Este proceso es lento, costoso y extraordinariamente sensible a las variaciones del entorno. La iluminación cambia a lo largo del día, la forma de las plantas difiere entre variedades y temporadas, y las condiciones de cada explotación agrícola son distintas. Recopilar suficientes imágenes etiquetadas para entrenar un modelo robusto puede llevar meses de trabajo en campo.

Granja virtual con física real

Para superar esta barrera, el equipo liderado por Takuya Fujinaga, del Departamento de Ingeniería de la Universidad Metropolitana de Osaka, reconstruyó en tres dimensiones el interior de un invernadero de tomates a partir de imágenes captadas por cámaras montadas en robots agrícolas reales.

Usando Unreal Engine 5 —el mismo motor gráfico empleado en videojuegos de última generación— junto con una técnica emergente llamada 3D Gaussian Splatting, los investigadores recrearon la geometría, las texturas y las condiciones lumínicas del cultivo con un nivel de detalle que imita de cerca la realidad. El entorno virtual reproduce situaciones complejas: hojas que tapan los frutos, sombras proyectadas por los tallos, cambios de luz y fruta parcialmente oculta.

Etiquetado automático

La ventaja clave del sistema reside en la automatización. A diferencia del etiquetado manual en granjas reales, la granja virtual genera automáticamente las anotaciones necesarias para entrenar robots con inteligencia artificial: indica con precisión dónde aparece cada tomate en la imagen y cuál es su grado de madurez.

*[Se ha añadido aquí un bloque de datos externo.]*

One subsystem of AGORA2 Bradyrhizobium yuanmingense CCBAU 05623, a genome-scale metabolic model of Bradyrhizobium yuanmingense CCBAU 05623, version 2.01: 20 reactions and 26 genes.

1. (R)-3-Hydroxybutanoyl-CoA:NADP+ oxidoreductase
   (R)-3-hydroxybutanoyl-CoA(4-) + NADP+ ⇌ Acetoacetyl-CoA + H+ + NADPH  (cytosol)
   Genes: IC58_RS25475

2. Formate Dehydrogenase, EC 1.2.1.2
   Formate + NAD+ → CO2 + NADH  (cytosol)
   Genes: IC58_RS30500 or IC58_RS05685

3. glu-L[c]:ferredoxin oxidoreductase (transaminating), EC 1.4.7.1
   Oxidized ferredoxin + 2 L-glutamate ⇌ 2-Oxoglutarate + Reduced ferredoxin + L-glutamine  (cytosol)
   Genes: IC58_RS24825

4. Glyoxylate synthase, reversible, EC 2.3.3.9
   CoA + H+ + L-malate ⇌ Acetyl-CoA + glyoxylate + H2O  (cytosol)
   Genes: IC58_RS08705

5. (3S)-3-Carboxy-3-hydroxypropanoyl-CoA glyoxylate-lyase
   Malyl-CoA (iSO783) ⇌ Acetyl-CoA + glyoxylate + H+  (cytosol)
   Genes: IC58_RS17945

6. glyoxalate carboligase, EC 4.1.1.47
   2 glyoxylate + H+ → 2-Hydroxy-3-oxopropanoate + CO2  (cytosol)
   Genes: IC58_RS04440

7. hydroxypyruvate isomerase, EC 5.3.1.22
   3-hydroxypyruvate ⇌ 2-Hydroxy-3-oxopropanoate  (cytosol)
   Genes: IC58_RS04435 or IC58_RS28035

8. tartronate semialdehyde reductase irreversible
   2-Hydroxy-3-oxopropanoate + H+ + NADH → D-glycerate + NAD+  (cytosol)
   Genes: IC58_RS01600 or IC58_RS04430 or IC58_RS02915

9. (R,R)-tartrate carboxy-lyase (D-glycerate-forming), EC 4.1.1.73
   H+ + L-tartrate ⇌ CO2 + D-glycerate  (cytosol)
   Genes: (IC58_RS09655 or IC58_RS27960) and (IC58_RS09655 or IC58_RS27960)

10. tartronate semialdehyde reductase, NADP, EC 1.1.1.60
   2-Hydroxy-3-oxopropanoate + H+ + NADPH ⇌ D-glycerate + NADP+  (cytosol)
   Genes: IC58_RS01600 or IC58_RS04430 or IC58_RS02915

11. Glyoxylate Oxidase
   glyoxylate + H2O + NAD+ → 2 H+ + NADH + oxalate(2-)  (cytosol)
   Genes: IC58_RS10840 or IC58_RS23180 or IC58_RS32250 or IC58_RS07280 or IC58_RS16785

12. Glycolate dehydrogenase (NAD), EC 1.1.1.26
   glyoxylate + H+ + NADH → glycolate + NAD+  (cytosol)
   Genes: IC58_RS19905 and IC58_RS19905

13. Glycolate oxidase, EC 1.1.3.15
   glycolate + O2 → glyoxylate + Hydrogen peroxide  (cytosol)
   Genes: IC58_RS07555 and unknown gene

14. Glycolate Dehydrogenase (NADP), EC 1.1.1.79
   glyoxylate + H+ + NADPH → glycolate + NADP+  (cytosol)
   Genes: IC58_RS19905 and IC58_RS19905

15. Glycolate oxidase, EC 1.1.3.15
   glycolate + Ubiquinone-8 → glyoxylate + Ubiquinol-8  (cytosol)
   Genes: IC58_RS17195 and IC58_RS17190 and IC58_RS07555

16. Glycolate oxidase, EC 1.1.3.15
   glycolate + Menaquinone 8 → glyoxylate + Menaquinol 8  (cytosol)
   Genes: IC58_RS17195 and IC58_RS17190 and IC58_RS07555

17. Glycolate oxidase, EC 1.1.3.15
   2-Demethylmenaquinone 8 + glycolate → 2-Demethylmenaquinol 8 + glyoxylate  (cytosol)
   Genes: IC58_RS17195 and IC58_RS17190 and IC58_RS07555

18. Phosphoglycolate Phosphatase, EC 3.1.3.18
   2-phosphonatoglycolate(3-) + H2O → glycolate + phosphate  (cytosol)
   Genes: IC58_RS12860 or IC58_RS02845 or IC58_RS15535

19. tartrate dehydrogenase, EC 1.1.1.93
   NAD+ + L-tartrate ⇌ H+ + NADH + Oxaloglycolate  (cytosol)
   Genes: (IC58_RS27960 or IC58_RS09655) and (IC58_RS09655 or IC58_RS27960)

20. meso-Tartaric acid:NAD+ oxidoreductase, EC 1.1.1.93
   NAD+ + meso-Tartrate ⇌ H+ + NADH + Oxaloglycolate  (cytosol)
   Genes: (IC58_RS27960 or IC58_RS09655) and (IC58_RS27960 or IC58_RS09655)

Subsystem: Glyoxylate and dicarboxylate metabolism
Reactions with no subsystem in an organism or community that the file does not name (part 34 of 106)
Subsystem of modelKMX_SOD (edkerk/pcSecYeastSpecies), a genome-scale metabolic model of an organism or community that the file does not name. It holds 17127 reactions and 738 genes.

7326. KLMA 70045 OG M1 M8 GLNG Golgi N linked glycosylation II sec MPOLI complex
   8 GDP-alpha-D-mannose[Golgi] + KLMA 70045 OG M1 M8 GNG G1[Golgi] -> 8 GDP[Golgi] + KLMA 70045 OG M1 M8 GNG G2[Golgi]  (Golgi)

7327. KLMA 70045 OG M1 M8 GLNG Golgi N linked glycosylation III sec MPoLII complex
   62.4 GDP-alpha-D-mannose[Golgi] + KLMA 70045 OG M1 M8 GNG G2[Golgi] -> 62.4 GDP[Golgi] + KLMA 70045 OG M1 M8 GNG G3[Golgi]  (Golgi)

7328. KLMA 70045 OG M1 M8 GLNG Golgi N linked glycosylation II sec Mnn1p Mnn2p Mnn5p complex
   8 GDP-alpha-D-mannose[Golgi] + KLMA 70045 OG M1 M8 GNG G3[Golgi] -> 8 GDP[Golgi] + KLMA 70045 OG M1 M8 GNG G4[Golgi]  (Golgi)

7329. KLMA 70045 OG M1 M8 GNG G4 GLOG Golgi O linked manosylation I sec Kre2p ktr1p ktr3p complex
   3 GDP-alpha-D-mannose[Golgi] + KLMA 70045 OG M1 M8 GNG G4[Golgi] -> 3 GDP[Golgi] + KLMA 70045 OG M1 M8 GNG G4 GOG G1[Golgi]  (Golgi)

7330. KLMA 70045 OG M1 M8 GNG G4 GLOG Golgi O linked manosylation II sec Mnn1p complex
   2 GDP-alpha-D-mannose[Golgi] + KLMA 70045 OG M1 M8 GNG G4 GOG G1[Golgi] -> 2 GDP[Golgi] + KLMA 70045 OG M1 M8 GNG G4 GOG G2[Golgi]  (Golgi)

7331. KLMA_70045_OG_M1_M8_GNG_G4_GOG_G2 Mature
   KLMA 70045 OG M1 M8 GNG G4 GOG G2[Golgi] -> KLMA 70045 OG M1 M8 GNG G4 GOG G2 mature[Golgi]  (Golgi)

7332. KLMA_70045_OG_M1_M8_GNG_G4_GOG_G2_mature_GLER3_final demand
   KLMA_70045_mature -> KLMA_70045_folding  (endoplasmic reticulum)

7333. KLMA 70050 M9 ERAD2B
   KLMA_70050_M9_misf -> KLMA_70050_M9_misf_G1  (endoplasmic reticulum)

7334. KLMA 70050 M9 GPImisfoldII
   KLMA_70050_M9_misf_G3 -> KLMA_70050_M9_misf_G4  (endoplasmic reticulum)

7335. KLMA_70050_M9_Survaliancecplx formation of misfoled protein_Yos9p_Hrd3p_Hrd1p_Usa1p_Der1p
   KLMA_70050_M9_misf_G4 -> KLMA_70050_M9_misf_G5  (endoplasmic reticulum)

7336. KLMA_70050_degradation_misfolding_c
   KLMA 70050 misfolding -> KLMA 70050 subunit  (cytoplasm)

7337. r_KLMA_70050_subunit_degradation
   621 ATP + 621 H2O + KLMA 70050 subunit -> 621 H+ + 621 ADP + 621 phosphate + 34 L-glycine + 47 L-serine + 27 L-glutamate + 11 L-glutamine + 13 L-aspartate + 23 L-alanine + 16 L-asparagine + 12 L-arginine + 26 L-threonine + 8 L-cysteine + 10 L-tryptophan + 21 L-methionine + 59 L-leucine + 32 L-valine + 52 L-isoleucine + 22 L-lysine + 14 L-proline + 7 L-histidine + 32 L-phenylalanine + 13 L-tyrosine  (cytoplasm)

7338. KLMA 70050 M9 cycle accumulation
   KLMA_70050_M9_misf -> KLMA_70050_M9_misf2  (endoplasmic reticulum)

7339. KLMA 70050 M8 GLNG Golgi N linked glycosylation I sec Och1p complex
   GDP-alpha-D-mannose[Golgi] + KLMA 70050 M8[Golgi] -> GDP[Golgi] + KLMA 70050 M8 GNG G1[Golgi]  (Golgi)

7340. KLMA 70050 M8 GLNG Golgi N linked glycosylation II sec MPOLI complex
   GDP-alpha-D-mannose[Golgi] + KLMA 70050 M8 GNG G1[Golgi] -> GDP[Golgi] + KLMA 70050 M8 GNG G2[Golgi]  (Golgi)

7341. KLMA 70050 M8 GLNG Golgi N linked glycosylation III sec MPoLII complex
   7.8 GDP-alpha-D-mannose[Golgi] + KLMA 70050 M8 GNG G2[Golgi] -> 7.8 GDP[Golgi] + KLMA 70050 M8 GNG G3[Golgi]  (Golgi)

7342. KLMA 70050 M8 GLNG Golgi N linked glycosylation II sec Mnn1p Mnn2p Mnn5p complex
   GDP-alpha-D-mannose[Golgi] + KLMA 70050 M8 GNG G3[Golgi] -> GDP[Golgi] + KLMA 70050 M8 GNG G4[Golgi]  (Golgi)

7343. KLMA_70050_M8_GNG_G4 Mature
   KLMA 70050 M8 GNG G4[Golgi] -> KLMA 70050 M8 GNG G4 mature[Golgi]  (Golgi)

7344. KLMA_70077 folding into m
   KLMA 70077 peptide -> KLMA 70077 folding  (mitochondrion)

7345. KLMA_70077 Misfolding
   KLMA 70077 folding -> KLMA 70077 misfolding  (mitochondrion)

7346. KLMA_70077 Misfolding
   KLMA 70077 misfolding -> KLMA 70077 subunit  (mitochondrion)

7347. KLMA_70083_ERAD2B
   KLMA_70083_misf -> KLMA_70083_misf_G1  (endoplasmic reticulum)

7348. KLMA_70083_ER no real function3
   KLMA_70083_misf_G1 -> KLMA_70083_misf_G2  (endoplasmic reticulum)

7349. KLMA_70083_ER no real function4
   KLMA_70083_misf_G2 -> KLMA_70083_misf_G3  (endoplasmic reticulum)

7350. KLMA 70083 GPImisfoldII
   KLMA_70083_misf_G3 -> KLMA_70083_misf_G4  (endoplasmic reticulum)

7351. KLMA_70083_Survaliancecplx formation of misfoled protein_Yos9p_Hrd3p_Hrd1p_Usa1p_Der1p
   KLMA_70083_misf_G4 -> KLMA_70083_misf_G5  (endoplasmic reticulum)

7352. KLMA 70083 ERAD sec Dsk2p Rad23p Uba1p complex
   KLMA 70083 misf G6 -> KLMA 70083 misfolding  (cytoplasm)

7353. KLMA_70083_degradation_misfolding_c
   KLMA 70083 misfolding -> KLMA 70083 subunit  (cytoplasm)

7354. r_KLMA_70083_subunit_degradation
   824 ATP + 824 H2O + KLMA 70083 subunit -> 824 H+ + 824 ADP + 824 phosphate + 36 L-glycine + 56 L-serine + 29 L-glutamate + 16 L-glutamine + 23 L-aspartate + 45 L-alanine + 29 L-asparagine + 24 L-arginine + 44 L-threonine + 7 L-cysteine + 18 L-tryptophan + 16 L-methionine + 60 L-leucine + 56 L-valine + 40 L-isoleucine + 28 L-lysine + 23 L-proline + 14 L-histidine + 44 L-phenylalanine + 27 L-tyrosine  (cytoplasm)

7355. KLMA_70083_cycle_accumulation
   KLMA_70083_misf -> KLMA_70083_misf2  (endoplasmic reticulum)

7356. KLMA_70083 Mature
   KLMA_70083[Golgi] -> KLMA 70083 mature[Golgi]  (Golgi)

7357. KLMA 70086 M9 ERAD2B
   KLMA_70086_M9_misf -> KLMA_70086_M9_misf_G1  (endoplasmic reticulum)

7358. KLMA 70086 M9 GPImisfoldII
   KLMA_70086_M9_misf_G3 -> KLMA_70086_M9_misf_G4  (endoplasmic reticulum)

7359. KLMA_70086_M9_Survaliancecplx formation of misfoled protein_Yos9p_Hrd3p_Hrd1p_Usa1p_Der1p
   KLMA_70086_M9_misf_G4 -> KLMA_70086_M9_misf_G5  (endoplasmic reticulum)

7360. KLMA_70086_degradation_misfolding_c
   KLMA 70086 misfolding -> KLMA 70086 subunit  (cytoplasm)

7361. r_KLMA_70086_subunit_degradation
   724 ATP + 724 H2O + KLMA 70086 subunit -> 724 H+ + 724 ADP + 724 phosphate + 40 L-glycine + 28 L-serine + 52 L-glutamate + 16 L-glutamine + 27 L-aspartate + 35 L-alanine + 28 L-asparagine + 26 L-arginine + 36 L-threonine + 9 L-cysteine + 5 L-tryptophan + 13 L-methionine + 57 L-leucine + 44 L-valine + 34 L-isoleucine + 32 L-lysine + 24 L-proline + 20 L-histidine + 18 L-phenylalanine + 14 L-tyrosine  (cytoplasm)

7362. KLMA 70086 M9 cycle accumulation
   KLMA_70086_M9_misf -> KLMA_70086_M9_misf2  (endoplasmic reticulum)

7363. KLMA 70086 M8 GLNG Golgi N linked glycosylation I sec Och1p complex
   5 GDP-alpha-D-mannose[Golgi] + KLMA 70086 M8[Golgi] -> 5 GDP[Golgi] + KLMA 70086 M8 GNG G1[Golgi]  (Golgi)

7364. KLMA 70086 M8 GLNG Golgi N linked glycosylation II sec MPOLI complex
   5 GDP-alpha-D-mannose[Golgi] + KLMA 70086 M8 GNG G1[Golgi] -> 5 GDP[Golgi] + KLMA 70086 M8 GNG G2[Golgi]  (Golgi)

7365. KLMA 70086 M8 GLNG Golgi N linked glycosylation III sec MPoLII complex
   39 GDP-alpha-D-mannose[Golgi] + KLMA 70086 M8 GNG G2[Golgi] -> 39 GDP[Golgi] + KLMA 70086 M8 GNG G3[Golgi]  (Golgi)

7366. KLMA 70086 M8 GLNG Golgi N linked glycosylation II sec Mnn1p Mnn2p Mnn5p complex
   5 GDP-alpha-D-mannose[Golgi] + KLMA 70086 M8 GNG G3[Golgi] -> 5 GDP[Golgi] + KLMA 70086 M8 GNG G4[Golgi]  (Golgi)

7367. KLMA_70086_M8_GNG_G4 Mature
   KLMA 70086 M8 GNG G4[Golgi] -> KLMA 70086 M8 GNG G4 mature[Golgi]  (Golgi)

7368. KLMA 70104 M9 ERAD2B
   KLMA_70104_M9_misf -> KLMA_70104_M9_misf_G1  (endoplasmic reticulum)

7369. KLMA 70104 M9 GPImisfoldII
   KLMA_70104_M9_misf_G3 -> KLMA_70104_M9_misf_G4  (endoplasmic reticulum)

7370. KLMA_70104_M9_Survaliancecplx formation of misfoled protein_Yos9p_Hrd3p_Hrd1p_Usa1p_Der1p
   KLMA_70104_M9_misf_G4 -> KLMA_70104_M9_misf_G5  (endoplasmic reticulum)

Además, el sistema exporta estos datos directamente en formato YOLO, el estándar más utilizado en el sector para el entrenamiento de modelos de detección de objetos. Esto facilita su integración en los flujos de trabajo habituales de los equipos de robótica agrícola que ya trabajan con esta arquitectura.

robots-tomates

Detección en campo real

Los investigadores entrenaron varios modelos de inteligencia artificial con los conjuntos de datos sintéticos generados por la granja virtual y comprobaron su rendimiento con imágenes tomadas en invernaderos reales. Los resultados confirmaron que los robots entrenados con datos virtuales son capaces de detectar y cosechar tomates con eficacia en condiciones reales.

«Comparando las diferencias en la forma de los modelos 3D de tomates, las condiciones de iluminación y la cantidad de datos, identificamos qué factores afectan a la precisión de la IA», explicó Fujinaga. «Comprender cómo influyen la iluminación, la forma del tomate y el tamaño del conjunto de datos en el rendimiento de detección son hallazgos importantes para mejorar el modelo en el futuro», añadió.

Más allá del tomate

El alcance del trabajo va más allá del cultivo del tomate. Según el propio equipo investigador, los factores que determinan el rendimiento de los modelos —iluminación, geometría del fruto, volumen de datos— son relevantes para una amplia gama de productos agrícolas.

«Aunque hemos estudiado los tomates, factores similares son importantes en la recolección de una gran variedad de productos agrícolas», señaló Fujinaga. «Estamos muy ilusionados con el potencial de aplicar este método a cultivos distintos del tomate», recalcó.

La investigación, financiada por la Sociedad Japonesa para la Promoción de la Ciencia, abre la puerta a un nuevo paradigma en la formación de robots agrícolas: uno en el que el aprendizaje ocurre en mundos sintéticos antes de que la máquina toque un fruto real. Una estrategia que podría acelerar de forma decisiva la automatización de la cosecha en todo el mundo.